Modern science has a quite a firm grip on the anatomy of the human brain but not the exact mechanisms at place that allow it to function.
It is not enough to examine conscious experience if it doesn't involve physiologically sound science.
The scientists working on the Human Brain Project (Commissioned by the European Union in 2013 and currently the frontline of brain science) disagree with you :
"Understanding the human brain is one of the greatest challenges facing 21st century science. " ... "Neurological research data varies by biological organisation schemes, species studied, and by developmental stages, making it difficult to collectively use the data to replicate the brain in a model that acts as a single system." ... " We find that the major obstacle that hinders our understanding of the brain is the fragmentation of brain research and the data it produces.

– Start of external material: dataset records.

Microbial metabolism in diverse environments - Pseudomonas aeruginosa MTB-1 (part 2 of 3)
KEGG pathway paem01120
Organism: Pseudomonas aeruginosa MTB-1 (Prokaryotes > Bacteria > other Gammaproteobacteria > Pseudomonas)

Dimethylsulfoniopropionate (DMSP) degradation, demethylation pathway, DMSP => methanethiol (module M00990, partly present)
Step 3: 3-(Methylthio)propanoyl-CoA <=> 3-(Methylthio)acryloyl-CoA. 3-(Methylthio)propanoyl-CoA + Acceptor <=> 3-(Methylthio)acryloyl-CoA + Reduced acceptor (R11130, EC 1.3.99.41). Catalysed by 3-(methylsulfanyl)propanoyl-CoA dehydrogenase: U769_02580, U769_02585, U769_02590, U769_03855, U769_19335, U769_28580.
Step 4: 3-(Methylthio)acryloyl-CoA <=> Methanethiol + Acetaldehyde. Reaction R10936. No gene of this genome is placed on this step.

Further reactions
Acetyl-CoA <=> Malonyl-CoA. ATP + Acetyl-CoA + HCO3- <=> ADP + Orthophosphate + Malonyl-CoA (R00742, EC 6.4.1.2). Catalysed by acetyl-CoA carboxylase, biotin carboxylase subunit: U769_02530, U769_26600; acetyl-CoA carboxylase carboxyl transferase subunit alpha: U769_06695; acetyl-CoA carboxylase carboxyl transferase subunit beta: U769_09340; acetyl-CoA carboxylase biotin carboxyl carrier protein: U769_02525, U769_26595.
3-Hydroxypropionyl-CoA <=> Propenoyl-CoA. 3-Hydroxypropionyl-CoA <=> Propenoyl-CoA + H2O (R03045, EC 4.2.1.17). Catalysed by enoyl-CoA hydratase: U769_06935, U769_17600; 3-hydroxyacyl-CoA dehydrogenase / enoyl-CoA hydratase / 3-hydroxybutyryl-CoA epimerase: U769_17035; 3-hydroxyacyl-CoA dehydrogenase / enoyl-CoA hydratase / 3-hydroxybutyryl-CoA epimerase / enoyl-CoA isomerase: fadB.
Propenoyl-CoA <=> Propanoyl-CoA. Propanoyl-CoA + NADP+ <=> Propenoyl-CoA + NADPH + H+ (R00919, EC 1.3.1.-). Catalysed by acrylyl-CoA reductase (NADPH): U769_16510.
(R)-3-Hydroxybutanoyl-CoA <=> Crotonoyl-CoA. (R)-3-Hydroxybutanoyl-CoA <=> Crotonoyl-CoA + H2O (R03027, EC 4.2.1.55). Catalysed by 3-hydroxybutyryl-CoA dehydratase: U769_08350.
Oxaloacetate + Acetyl-CoA <=> Citrate. Citrate + CoA <=> Acetyl-CoA + H2O + Oxaloacetate (R00351, EC 2.3.3.1, 2.3.3.5). Catalysed by citrate synthase: gltA (U769_17840); 2-methylcitrate synthase: U769_22180.
Isocitrate <=> Oxalosuccinate. Isocitrate + NADP+ <=> Oxalosuccinate + NADPH + H+ (R01899, EC 1.1.1.42). Catalysed by isocitrate dehydrogenase: U769_12050, U769_12055.
Oxalosuccinate <=> 2-Oxoglutarate. Oxalosuccinate <=> 2-Oxoglutarate + CO2 (R00268, EC 1.1.1.42). Catalysed by isocitrate dehydrogenase: U769_12050, U769_12055.
2-Oxoglutarate <=> L-Glutamate. L-Glutamate + NADP+ + H2O <=> 2-Oxoglutarate + Ammonia + NADPH + H+ (R00248, EC 1.4.1.13, 1.4.1.4). Catalysed by glutamate dehydrogenase (NADP+): U769_25130; glutamate synthase (NADPH) large chain: gltB (U769_27555); glutamate synthase (NADPH) small chain: U769_27550.
Delta1-Piperideine-2-carboxylate <=> L-Pipecolate. L-Pipecolate + NADP+ <=> Delta1-Piperideine-2-carboxylate + NADPH + H+ (R02203, EC 1.5.1.21). Catalysed by delta1-piperideine-2-carboxylate reductase: U769_19495.
L-Pipecolate <=> (S)-2,3,4,5-Tetrahydropyridine-2-carboxylate. (S)-2,3,4,5-Tetrahydropyridine-2-carboxylate <=> L-Pipecolate (R08414). Catalysed by L-pipecolate oxidase: U769_20655.
L-2-Aminoadipate 6-semialdehyde <=> L-2-Aminoadipate (R13037). Catalysed by L-aminoadipate-semialdehyde dehydrogenase: U769_20660.
2-(1,2-Epoxy-1,2-dihydrophenyl)acetyl-CoA <=> 2-Oxepin-2(3H)-ylideneacetyl-CoA (R09837, EC 5.3.3.18). Catalysed by 2-(1,2-epoxy-1,2-dihydrophenyl)acetyl-CoA isomerase: U769_27275.
3-Oxo-5,6-dehydrosuberyl-CoA <=> 5-Carboxy-2-pentenoyl-CoA. 3-Oxo-5,6-dehydrosuberyl-CoA + CoA <=> 5-Carboxy-2-pentenoyl-CoA + Acetyl-CoA (R09839, EC 2.3.1.223). Catalysed by 2-(1,2-epoxy-1,2-dihydrophenyl)acetyl-CoA isomerase: U769_27275.
5-Carboxy-2-pentenoyl-CoA <=> (3S)-3-Hydroxyadipyl-CoA. 5-Carboxy-2-pentenoyl-CoA + H2O <=> (3S)-3-Hydroxyadipyl-CoA (R06942, EC 4.2.1.17). Catalysed by enoyl-CoA hydratase: U769_06935, U769_17600; 3-hydroxyacyl-CoA dehydrogenase / enoyl-CoA hydratase / 3-hydroxybutyryl-CoA epimerase: U769_17035; 3-hydroxyacyl-CoA dehydrogenase / enoyl-CoA hydratase / 3-hydroxybutyryl-CoA epimerase / enoyl-CoA isomerase: fadB.
(3S)-3-Hydroxyadipyl-CoA <=> 3-Oxoadipyl-CoA. (3S)-3-Hydroxyadipyl-CoA + NAD+ <=> 3-Oxoadipyl-CoA + NADH + H+ (R06941, EC 1.1.1.157, 1.1.1.35). Catalysed by 3-hydroxybutyryl-CoA dehydrogenase: U769_06940, U769_17605; 3-hydroxyacyl-CoA dehydrogenase / enoyl-CoA hydratase / 3-hydroxybutyryl-CoA epimerase: U769_17035; 3-hydroxyacyl-CoA dehydrogenase / enoyl-CoA hydratase / 3-hydroxybutyryl-CoA epimerase / enoyl-CoA isomerase: fadB.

Modern neuroscience has been enormously productive but unsystematic. " ... "Today, we know a lot about the individual levels. What we do not have is a causal understanding of the way events at the lowest level in the hierarchy cascade through the different levels to produce human cognition and behaviour. " ... "Modern neuroscience research has generated vast volumes of experimental data and large-scale initiatives launched in recent years will gather much more. Nonetheless, much of the knowledge needed to build multi-level atlases and unifying models of the brain is still missing."
http://tierra.aslab.upm.es/documents/projects/HBP_flagship_report_for_Europe.pdf
Edited by D4M2T (10/26/16 10:30 PM)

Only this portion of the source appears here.